C A Balakrishnan v. Commissioner, Corporation of Madras 2003 Case Summary

C A Balakrishnan v. Commissioner, Corporation of Madras 2003

C A Balakrishnan v. Commissioner, Corporation of Madras case dealt with whether the Writ Petition under Article-226 of the Constitution before the High Court is maintainable considering Order II, Rule 2, CPC.

Writ Petition was filed before the High Court of Madras under Article 226 of the Constitution of India.

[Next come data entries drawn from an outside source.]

Selenocompound metabolism in Acidaminococcus fermentans (strain ATCC 25085 / DSM 20731 / VR4)
Subsystem of Path2Models BMID000000141191, a genome-scale metabolic model of Acidaminococcus fermentans (strain ATCC 25085 / DSM 20731 / VR4). It holds 9 reactions and 9 genes.
The model assigns no subsystems; reactions are grouped by the KEGG pathway of their KEGG reaction. Arrows are two-way because the pipeline did not curate directions.

1. Hydrogen selenide:NADP+ oxidoreductase, EC 1.8.1.2, 1.8.1.9
   2 H(+) + 3 H2O + 3 NADP(+) + hydrogen selenide <-> 5 H(+) + selenous acid + 3 NADPH  (intracellular)
   Genes: ACFER_RS01015 or trxB

2. Selenomethionine:tRNAMet ligase (AMP-forming), EC 6.1.1.10
   diphosphate(3-) + AMP + Sem-tRNA(Met) <-> L-selenomethionine + ATP + tRNA(Met)  (intracellular)
   Genes: metG

3. 5-methyltetrahydropteroyltri-L-glutamate:L-selenohomocysteine Se-methyltransferase, EC 2.1.1.13, 2.1.1.14
   5 H(+) + L-selenomethionine + tetrahydropteroyltri-L-glutamate(4-) <-> 5 H(+) + selenohomocysteine + 5-methyltetrahydropteroyltri-L-glutamate(4-)  (intracellular)
   Genes: ACFER_RS00890 or ACFER_RS09460

4. Selenocystathionine L-homocysteine-lyase (deaminating), EC 4.4.1.8
   2 H(+) + NH4(+) + pyruvate + selenohomocysteine <-> 2 H(+) + L-selenocystathionine + H2O  (intracellular)
   Genes: ACFER_RS10560

5. O-phosphorylhomoserine:selenocysteine Se-(3-amino-3-carboxypropyl)transferase, EC 2.5.1.-, 2.5.1.48
   H(+) + O-phosphonato-L-homoserine(2-) + L-selenocysteine zwitterion <-> H(+) + L-selenocystathionine + phosphate  (intracellular)
   Genes: ACFER_RS08995

6. O4-succinyl-L-homoserine:L-selenocysteine Se-(3-amino-3-carboxypropyl)transferase, EC 2.5.1.48
   H(+) + L-selenocystathionine + succinate(2-) <-> L-selenocysteine zwitterion + O-succinyl-L-homoserinate(1-)  (intracellular)
   Genes: ACFER_RS08995

7. L-selenocysteine selenide-lyase (L-alanine-forming), EC 4.4.1.16
   H(+) + L-alanine zwitterion + an oxidized electron acceptor + hydrogen selenide <-> AH2 + L-selenocysteine zwitterion  (intracellular)
   Genes: ACFER_RS02395 or MetaCyc_GHUL_479_MONOMER

8. Se-methyl-L-selenocysteine methaneselenol-lyase (deaminating; pyruvate-forming), EC 4.4.1.16
   H2O + Se-methyl-L-selenocysteine zwitterion <-> NH4(+) + pyruvate + methylselenol  (intracellular)
   Genes: ACFER_RS02395

9. methaneselenol:NADP+ oxidoreductase, EC 1.8.1.9
   2 H2O + 2 NADP(+) + methylselenol <-> 2 H(+) + Methylselenic acid + 2 NADPH  (intracellular)
   Genes: ACFER_RS01015 or trxB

Facts of C A Balakrishnan case:

  • The government allegedly sealed the canteen of the petitioner. He filed a civil suit for mandatory injunction and restoration of possession. He filed three interim applications (IAs) for interim reliefs like removal of lock, restoring possession, appointing a commissioner, etc. All the interim applications were dismissed, but he was allowed to remove movables from the canteen. The petitioner did not prefer an appeal against the orders.
  • He however preferred a Writ Petition before the High Court of Madras under Article 226 of the Constitution seeking issuance of a writ of mandamus to the respondents to restore possession of the premises to the petitioner and also for an order awarding exemplary costs and damages computed at the rate of Rs. 500/- per day from the date of sealing of canteen restoration of possession.
  • Even after filing the Writ Petition, the petitioner didn’t choose to withdraw the civil suit. In the meantime, before the Writ Petition came up for hearing before the HC, the civil suit was decreed ex-parte in favor of the petitioner.

Legal Issue:

Whether the Writ Petition under Article 226 of the Constitution before the High Court is maintainable considering Order II, Rule 2, CPC?

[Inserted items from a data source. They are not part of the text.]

Glutathione metabolism in Brevibacillus brevis (strain 47 / JCM 6285 / NBRC 100599)
Subsystem of Path2Models BMID000000140678, a genome-scale metabolic model of Brevibacillus brevis (strain 47 / JCM 6285 / NBRC 100599). It holds 18 reactions and 19 genes.
The model assigns no subsystems; reactions are grouped by the KEGG pathway of their KEGG reaction. Arrows are two-way because the pipeline did not curate directions.

- CO(2) + D-ribulose 5-phosphate(2-) + NADPH <=> 6-phosphonatooxy-D-gluconate + NADP(+) in the intracellular. 6-phospho-D-gluconate:NADP+ 2-oxidoreductase (decarboxylating) (EC 1.1.1.-, 1.1.1.44), encoded by BBR47_27330 or MetaCyc_GHYS_2861_MONOMER. KEGG R01528.
- H(+) + 6-O-phosphono-D-glucono-1,5-lactone + NADPH <=> NADP(+) + beta-D-glucose 6-phosphate(2-) in the intracellular. D-glucose-6-phosphate:NADP+ 1-oxidoreductase (EC 1.1.1.49), encoded by BBR47_37600 or MetaCyc_GHYS_3891_MONOMER. KEGG R00835, R02736.
- CO(2) + 2-oxoglutarate + NADPH <=> NADP(+) + isocitrate(3-) in the intracellular. Isocitrate:NADP+ oxidoreductase (decarboxylating) (EC 1.1.1.42), encoded by BBR47_13900. KEGG R00267.
- H(+) + glutathione disulfide(2-) + NADPH <=> NADP(+) + 2 glutathione in the intracellular. glutathione:NADP+ oxidoreductase (EC 1.6.4.2, 1.8.1.7), encoded by MetaCyc_GHYS_3426_MONOMER. KEGG R00115.
- hydrogen peroxide + 2 glutathione <=> glutathione disulfide(2-) + 2 H2O in the intracellular. glutathione:hydrogen-peroxide oxidoreductase (EC 1.11.1.9), encoded by BBR47_38840 or MetaCyc_GHYS_4015_MONOMER. KEGG R00274.
- lipid + glutathione disulfide(2-) + 2 H2O <=> alkyl hydroperoxide + 2 glutathione in the intracellular. glutathione:lipid-hydroperoxide oxidoreductase (EC 1.11.1.12), encoded by MetaCyc_GHYS_4015_MONOMER. KEGG R03167.
- H2O + glutathione <=> L-cysteinylglycine + L-glutamate in the intracellular. glutathione gamma-glutamylaminopeptidase (EC 2.3.2.2, 3.4.11.4, 3.4.19.13), encoded by BBR47_05520 or BBR47_36750 or BBR47_55520. KEGG R00494.
- H(+) + an L-amino acid + glutathione <=> 5-L-glutamyl amino acid + L-cysteinylglycine in the intracellular. glutathione:L-amino-acid 5-glutamyltransferase (EC 2.3.2.2), encoded by BBR47_05520 or BBR47_36750 or BBR47_55520 or MetaCyc_GHYS_645_MONOMER or MetaCyc_GHYS_3806_MONOMER or MetaCyc_GHYS_5725_MONOMER. KEGG R01262.
- H(+) + an L-amino acid + 5-oxo-L-prolinate <=> 5-L-glutamyl amino acid in the intracellular. (5-L-Glutamyl)-L-amino-acid 5-glutamyltransferase (cyclizing) (EC 2.3.2.4), no gene assigned. KEGG R03749.
- H2O + L-cysteinylglycine <=> glycine + L-cysteine zwitterion in the intracellular. L-cysteinylglycine dipeptidase (EC 3.4.11.1, 3.4.11.2, 3.4.11.23, 3.4.13.-, 3.4.13.18, 3.4.13.3), encoded by BBR47_47470 or MetaCyc_GHYS_4907_MONOMER. KEGG R00899.
- H2O + R-S-Cysteinylglycine <=> S-alkyl-L-cysteine + glycine in the intracellular. R04951 (EC 3.4.11.1, 3.4.11.2, 3.4.11.23, 3.4.13.-), encoded by BBR47_47470. KEGG R04951.
- H2O + R-S-Glutathione <=> H(+) + R-S-Cysteinylglycine + L-glutamate in the intracellular. (5-Glutamyl)-peptide:amino-acid 5-glutamyltransferase (EC 2.3.2.2), encoded by BBR47_05520 or BBR47_36750 or BBR47_55520. KEGG R03916.
- 2 H2O + ATP + 5-oxo-L-prolinate <=> H(+) + ADP + L-glutamate + phosphate in the intracellular. 5-oxo-L-proline amidohydrolase (ATP-hydrolysing) (EC 3.5.2.9), no gene assigned. KEGG R00251.
- H(+) + glutathionylspermidinium(2+) + ADP + phosphate <=> spermidine(3+) + ATP + glutathione in the intracellular. gamma-L-glutamyl-L-cysteinyl-glycine:spermidine ligase (ADP-forming) (EC 6.3.1.8, 6.3.1.9), encoded by BBR47_42720. KEGG R01917.
- spermidine(3+) + glutathione <=> glutathionylspermidinium(2+) + H2O in the intracellular. gamma-L-glutamyl-L-cysteinyl-glycine:spermidine amidase (EC 3.5.1.-, 3.5.1.78), encoded by BBR47_42720. KEGG R01918.
- H(+) + spermidine(3+) + 5'-S-methyl-5'-thioadenosine <=> putrescine + S-adenosylmethioninaminium in the intracellular. S-adenosylmethioninamine:putrescine 3-aminopropyltransferase (EC 2.5.1.16), encoded by BBR47_55080 or MetaCyc_GHYS_5681_MONOMER. KEGG R01920.
- H(+) + 5'-S-methyl-5'-thioadenosine + spermine(4+) <=> spermidine(3+) + S-adenosylmethioninaminium in the intracellular. S-adenosylmethioninamine:spermidine 3-aminopropyltransferase (EC 2.5.1.16, 2.5.1.22), encoded by BBR47_55080. KEGG R02869.
- H(+) + 5'-S-methyl-5'-thioadenosine + aminopropylcadaverine <=> S-adenosylmethioninaminium + cadaverine in the intracellular. S-adenosylmethioninamine:cadaverine 3-aminopropyltransferase (EC 2.5.1.16), encoded by BBR47_55080. KEGG R08359.

Genes: BBR47_27330, MetaCyc_GHYS_2861_MONOMER, BBR47_37600, MetaCyc_GHYS_3891_MONOMER, BBR47_55080, MetaCyc_GHYS_5681_MONOMER, BBR47_05520, BBR47_36750, BBR47_55520, BBR47_38840, MetaCyc_GHYS_4015_MONOMER, BBR47_13900, MetaCyc_GHYS_645_MONOMER, MetaCyc_GHYS_3806_MONOMER, MetaCyc_GHYS_5725_MONOMER, BBR47_42720, BBR47_47470, MetaCyc_GHYS_4907_MONOMER, MetaCyc_GHYS_3426_MONOMER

Decision of the High Court:

If the second suit is barred on the facts and circumstances of the case, a writ petition would equally be barred. The public policy underlying Order II, Rule 2 is attracted with equal vigor with Writ Petitions as well.

Important paragraphs from the judgment:

  • The question before us is whether Order II, Rule 2 applies to the writ petitions or not. The principle underlying Order II, Rule 2, is based on public policy. A person who files a suit seeking certain relief regarding a cause of action and who is precluded from instituting another suit for seeking other reliefs regarding the same cause of action under Order II, Rule 2, CPC.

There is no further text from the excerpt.